Once you are happy with the look of your Map Journal, you are ready to share it.
First press the Save button in the top right hand corner of the Builder to ensure that all your work is saved. Now press the Share button at the top of the Builder. In the dialog that appears, you can share your Map Journal publicly, or, if you're using an ArcGIS subscription account, you'll also see the option to share your Map Journal so it is accessible only within your organization. The dialog will warn you about any issues in your story content that would prevent it from working correctly for your audience. For example it will warn you if any of the data in a publicly shared story map isn't publicly accessible.
Congratulations, your Story Map Journal is now operational!

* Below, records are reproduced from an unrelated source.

Membrane Lipid Metabolism in Pseudomonas putida KT2440
Subsystem of iJN1463_naringeninB12 (ivanmm25/FLYCOP_tools), a genome-scale metabolic model of Pseudomonas putida KT2440. It holds 45 reactions and 25 genes.
The model file names no subsystems; reactions are grouped by the subsystem or pathway that their identifiers have in BiGG, VMH, KEGG or MetaCyc.

reaction | equation | compartment | EC | gene rule | PMID
ACOAD8f: Acyl-CoA dehydrogenase (octadecanoyl-CoA) | FAD + Stearoyl-CoA (n-C18:0CoA) <=> FADH2 + Trans-Octadec-2-enoyl-CoA | cytosol | - | PP_1893 or PP_0368 | -
ECOAH8: 3-hydroxyacyl-CoA dehydratase (3-hydroxyoctadecanoyl-CoA) | (S)-3-Hydroxyoctadecanoyl-CoA <=> H2O + Trans-Octadec-2-enoyl-CoA | cytosol | 4.2.1.134, 4.2.1.17 | PP_2136 or PP_2217 | -
ECOAH3: 3-hydroxyacyl-CoA dehydratase (3-hydroxyoctanoyl-CoA) | (S)-3-Hydroxyoctanoyl-CoA <=> H2O + Trans-Oct-2-enoyl-CoA | cytosol | 4.2.1.17, 4.2.1.74 | PP_2136 or PP_2217 or PP_2047 | -
ACOAD3f: Acyl-CoA dehydrogenase (octanoyl-CoA) | FAD + Octanoyl-CoA (n-C8:0CoA) <=> FADH2 + Trans-Oct-2-enoyl-CoA | cytosol | 1.3.3.6, 1.3.8.7, 1.3.8.8 | PP_1893 or PP_2048 or PP_2039 | -
ECOAH4: 3-hydroxyacyl-CoA dehydratase (3-hydroxydecanoyl-CoA) | (S)-3-Hydroxydecanoyl-CoA <=> Trans-Dec-2-enoyl-CoA + H2O | cytosol | 4.2.1.17, 4.2.1.74 | PP_2136 or PP_2217 or PP_2047 | -
ACOAD4f: Acyl-CoA dehydrogenase (decanoyl-CoA) | Decanoyl-CoA (n-C10:0CoA) + FAD <=> Trans-Dec-2-enoyl-CoA + FADH2 | cytosol | 1.3.99.3 | PP_1893 or PP_2048 or PP_2039 or PP_2437 | -
ECOAH5: 3-hydroxyacyl-CoA dehydratase (3-hydroxydodecanoyl-CoA) | (S)-3-Hydroxydodecanoyl-CoA <=> Trans-Dodec-2-enoyl-CoA + H2O | cytosol | 4.2.1.17, 4.2.1.74 | PP_2217 or PP_2136 or PP_2047 | -
ACOAD5f: Acyl-CoA dehydrogenase (dodecanoyl-CoA) | Dodecanoyl-CoA (n-C12:0CoA) + FAD <=> Trans-Dodec-2-enoyl-CoA + FADH2 | cytosol | 1.3.3.6, 1.3.8.7, 1.3.8.8 | PP_1893 or PP_2048 or PP_2039 or PP_2437 | -
ECOAH6: 3-hydroxyacyl-CoA dehydratase (3-hydroxytetradecanoyl-CoA) | (S)-3-Hydroxytetradecanoyl-CoA <=> H2O + Trans-Tetradec-2-enoyl-CoA | cytosol | 4.2.1.17, 4.2.1.74 | PP_2217 or PP_2136 or PP_2047 | -
ACOAD6f: Acyl-CoA dehydrogenase (tetradecanoyl-CoA) | FAD + Tetradecanoyl-CoA (n-C14:0CoA) <=> FADH2 + Trans-Tetradec-2-enoyl-CoA | cytosol | 1.3.3.6, 1.3.8.7, 1.3.8.8 | PP_1893 or PP_2048 or PP_2039 or PP_2437 | -
ECOAH7: 3-hydroxyacyl-CoA dehydratase (3-hydroxyhexadecanoyl-CoA) | (S)-3-Hydroxyhexadecanoyl-CoA <=> H2O + Trans-Hexadec-2-enoyl-CoA | cytosol | 4.2.1.17, 4.2.1.74 | PP_2217 or PP_2136 | -
ACOAD7f: Acyl-CoA dehydrogenase (hexadecanoyl-CoA) | FAD + Palmitoyl-CoA (n-C16:0CoA) <=> FADH2 + Trans-Hexadec-2-enoyl-CoA | cytosol | 1.3.3.6, 1.3.8.7, 1.3.8.8 | PP_1893 or PP_0368 | -
HACD1i: 3-hydroxyacyl-CoA dehydrogenase (acetoacetyl-CoA) | (S)-3-Hydroxybutanoyl-CoA + NAD+ => Acetoacetyl-CoA + H+ + NADH | cytosol | 1.1.1.35 | PP_2136 or PP_2214 or PP_3755 | -
KAT1: 3-ketoacyl-CoA thiolase | Acetoacetyl-CoA + CoA => 2 Acetyl-CoA | cytosol | 2.3.1.9 | PP_2137 or PP_2215 | -
ACOATA: Acetyl-CoA ACP transacylase | Acetyl-CoA + Acyl carrier protein <=> Acetyl-ACP + CoA | cytosol | 2.3.1.-, 2.3.1.179, 2.3.1.180 | PP_1915 and PP_4175 | -
KAS14: Beta-ketoacyl-ACP synthase | Acetyl-ACP + H+ + Malonyl-[acyl-carrier protein] => Acyl carrier protein + Acetoacetyl-ACP + CO2 | cytosol | 2.3.1.-, 2.3.1.179, 2.3.1.180 | PP_4175 | -
MCOATA: Malonyl-CoA-ACP transacylase | Acyl carrier protein + Malonyl CoA <=> CoA + Malonyl-[acyl-carrier protein] | cytosol | 2.3.1.-, 2.3.1.0, 2.3.1.39 | PP_1915 and PP_1913 | -
KAS15: Beta-ketoacyl-ACP synthase (2) | Acetyl-CoA + H+ + Malonyl-[acyl-carrier protein] => Acetoacetyl-ACP + CO2 + CoA | cytosol | 2.3.1.180 | PP_4379 or PP_4545 | -
MACPD: Malonyl-ACP decarboxylase | H+ + Malonyl-[acyl-carrier protein] => Acetyl-ACP + CO2 | cytosol | 2.3.1, 4.1.1.87 | PP_4175 | -
ACACT1r: Acetyl-CoA C-acetyltransferase | 2 Acetyl-CoA <=> Acetoacetyl-CoA + CoA | cytosol | 2.3.1.9 | PP_2051 or PP_4636 or PP_3754 | -
ACCOAC: Acetyl-CoA carboxylase | Acetyl-CoA + ATP + Bicarbonate => ADP + H+ + Malonyl CoA + Phosphate | cytosol | 6.4.1.2 | PP_1607 and PP_0559 and PP_0558 and PP_1996 | -
HACD2i: 3-hydroxyacyl-CoA dehydrogenase (3-oxohexanoyl-CoA) | (S)-3-Hydroxyhexanoyl-CoA + NAD+ => 3-Oxohexanoyl-CoA + H+ + NADH | cytosol | 1.1.1.211, 1.1.1.35 | PP_2136 or PP_2214 | -
ACACT11: 3-ketoacyl-CoA thiolase | 3-Oxohexanoyl-CoA + CoA => Acetyl-CoA + Butanoyl-CoA | cytosol | - | PP_2137 or PP_2215 | -
ACOAD1f: Acyl-CoA dehydrogenase (butanoyl-CoA) | Butanoyl-CoA + FAD <=> Crotonoyl-CoA + FADH2 | cytosol | 1.3.3.6, 1.3.8.1, 1.3.8.7 | PP_1893 or PP_2216 | -
ECOAH1: 3-hydroxyacyl-CoA dehydratase (3-hydroxybutanoyl-CoA) | (S)-3-Hydroxybutanoyl-CoA <=> Crotonoyl-CoA + H2O | cytosol | 4.2.1.150, 4.2.1.17, 4.2.1.55 | PP_2217 or PP_2136 | -
HACD3i: 3-hydroxyacyl-CoA dehydrogenase (3-oxooctanoyl-CoA) | (S)-3-Hydroxyoctanoyl-CoA + NAD+ => 3-Oxooctanoyl-CoA + H+ + NADH | cytosol | 1.1.1.211, 1.1.1.35 | PP_2136 or PP_2214 | -
ACACT8: 3-ketoacyl-CoA thiolase | 3-Oxooctanoyl-CoA + CoA => Acetyl-CoA + Hexanoyl-CoA (n-C6:0CoA) | cytosol | - | PP_2137 or PP_2215 | -
ACOAD2f: Acyl-CoA dehydrogenase (hexanoyl-CoA) | FAD + Hexanoyl-CoA (n-C6:0CoA) <=> FADH2 + Trans-Hex-2-enoyl-CoA | cytosol | 1.3.99.3 | PP_2216 or PP_1893 or PP_2048 or PP_2039 | -
ECOAH2: 3-hydroxyacyl-CoA dehydratase (3-hydroxyhexanoyl-CoA) | (S)-3-Hydroxyhexanoyl-CoA <=> H2O + Trans-Hex-2-enoyl-CoA | cytosol | 4.2.1.17, 4.2.1.74 | PP_2217 or PP_2136 or PP_2047 | -
HACD4i: 3-hydroxyacyl-CoA dehydrogenase (3-oxodecanoyl-CoA) | (S)-3-Hydroxydecanoyl-CoA + NAD+ => 3-Oxodecanoyl-CoA + H+ + NADH | cytosol | 1.1.1.211, 1.1.1.35 | PP_2136 or PP_2214 | -
ACACT13: 3-ketoacyl-CoA thiolase | 3-Oxodecanoyl-CoA + CoA => Acetyl-CoA + Octanoyl-CoA (n-C8:0CoA) | cytosol | - | PP_2137 or PP_2215 | -
HACD5i: 3-hydroxyacyl-CoA dehydrogenase (3-oxododecanoyl-CoA) | (S)-3-Hydroxydodecanoyl-CoA + NAD+ => 3-Oxododecanoyl-CoA + H+ + NADH | cytosol | 1.1.1.211, 1.1.1.35 | PP_2136 or PP_2214 | -
ACACT10: 3-ketoacyl-CoA thiolase | 3-Oxododecanoyl-CoA + CoA => Acetyl-CoA + Decanoyl-CoA (n-C10:0CoA) | cytosol | - | PP_2137 or PP_2215 | -
HACD6i: 3-hydroxyacyl-CoA dehydrogenase (3-oxotetradecanoyl-CoA) | (S)-3-Hydroxytetradecanoyl-CoA + NAD+ => 3-Oxotetradecanoyl-CoA + H+ + NADH | cytosol | 1.1.1.211, 1.1.1.35 | PP_2136 or PP_2214 | -
ACACT9: 3-ketoacyl-CoA thiolase | 3-Oxotetradecanoyl-CoA + CoA => Acetyl-CoA + Dodecanoyl-CoA (n-C12:0CoA) | cytosol | - | PP_2137 or PP_2215 | -
HACD7i: 3-hydroxyacyl-CoA dehydrogenase (3-oxohexadecanoyl-CoA) | (S)-3-Hydroxyhexadecanoyl-CoA + NAD+ => 3-Oxohexadecanoyl-CoA + H+ + NADH | cytosol | 1.1.1.211, 1.1.1.35 | PP_2136 or PP_2214 | -
ACACT12: 3-ketoacyl-CoA thiolase | 3-Oxohexadecanoyl-CoA + CoA => Acetyl-CoA + Tetradecanoyl-CoA (n-C14:0CoA) | cytosol | - | PP_2137 or PP_2215 | -
HACD8i: 3-hydroxyacyl-CoA dehydrogenase (3-oxooctadecanoyl-CoA) | (S)-3-Hydroxyoctadecanoyl-CoA + NAD+ => 3-Oxooctadecanoyl-CoA + H+ + NADH | cytosol | 1.1.1.35 | PP_2136 or PP_2217 | -
ACACT8r: Acetyl-CoA acyltransferase (hexadecanoyl-CoA), (r) | 3-Oxooctadecanoyl-CoA + CoA => Acetyl-CoA + Palmitoyl-CoA (n-C16:0CoA) | cytosol | - | PP_2137 or PP_2215 | -
HVCD: 3-hydroxyacyl-CoA dehydrogenase (3-hydroxyacyl-CoA dehydrogenase (3-oxovaleryl-CoA)) | 3-Hydroxypentoyl-CoA + NAD+ => 3-Ocopentanoyl-CoA + H+ + NADH | cytosol | - | PP_2214 or PP_2136 | -
VCACT: Acetyl-CoA C-acyltransferase (3-oxovaleryl-CoA) | 3-Ocopentanoyl-CoA + CoA => Acetyl-CoA + Propanoyl-CoA | cytosol | - | PP_2137 or PP_2215 | -
CTECOAI7: 3-cis-2-trans-enoyl-CoA isomerase | Hexadecenoyl-CoA (n-C16:1CoA) => Trans-Hexadec-2-enoyl-CoA | cytosol | 5.3.3.8 | PP_2136 | -
CTECOAI8: 3-cis-2-trans-enoyl-CoA isomerase | Octadecenoyl-CoA (n-C18:1CoA) => Trans-Octadec-2-enoyl-CoA | cytosol | 5.3.3.8 | PP_2136 | -
CTECOAI6: 3-cis-2-trans-enoyl-CoA isomerase | Tetradecenoyl-CoA (n-C14:1CoA) => Trans-Tetradec-2-enoyl-CoA | cytosol | 5.3.3.8 | PP_2136 | -
VECOAH: 3-hydroxyacyl-CoA dehydratase (3-hydroxypentanoyl-CoA) | 3-Hydroxypentoyl-CoA <=> H2O + Pent-2-enoyl-CoA | cytosol | - | PP_2136 or PP_2217 | -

To make further changes to your Map Journal, you can launch it and click the Edit button you'll see in its header. (That button is only present when you are signed in to ArcGIS Online with your account: other people won't see it).
To manage your Map Journal go to My Stories. My Stories lists all the story map apps you have created that are hosted in ArcGIS Online. It lets you edit your stories, review their content, check them for issues, upload thumbnails for them, etc. For example you can launch and edit the web maps used in your Map Journal from My Stories to make modifications to them.
You can also access your Map Journal and the web maps it uses from My Content in ArcGIS Online or your organization's ArcGIS portal.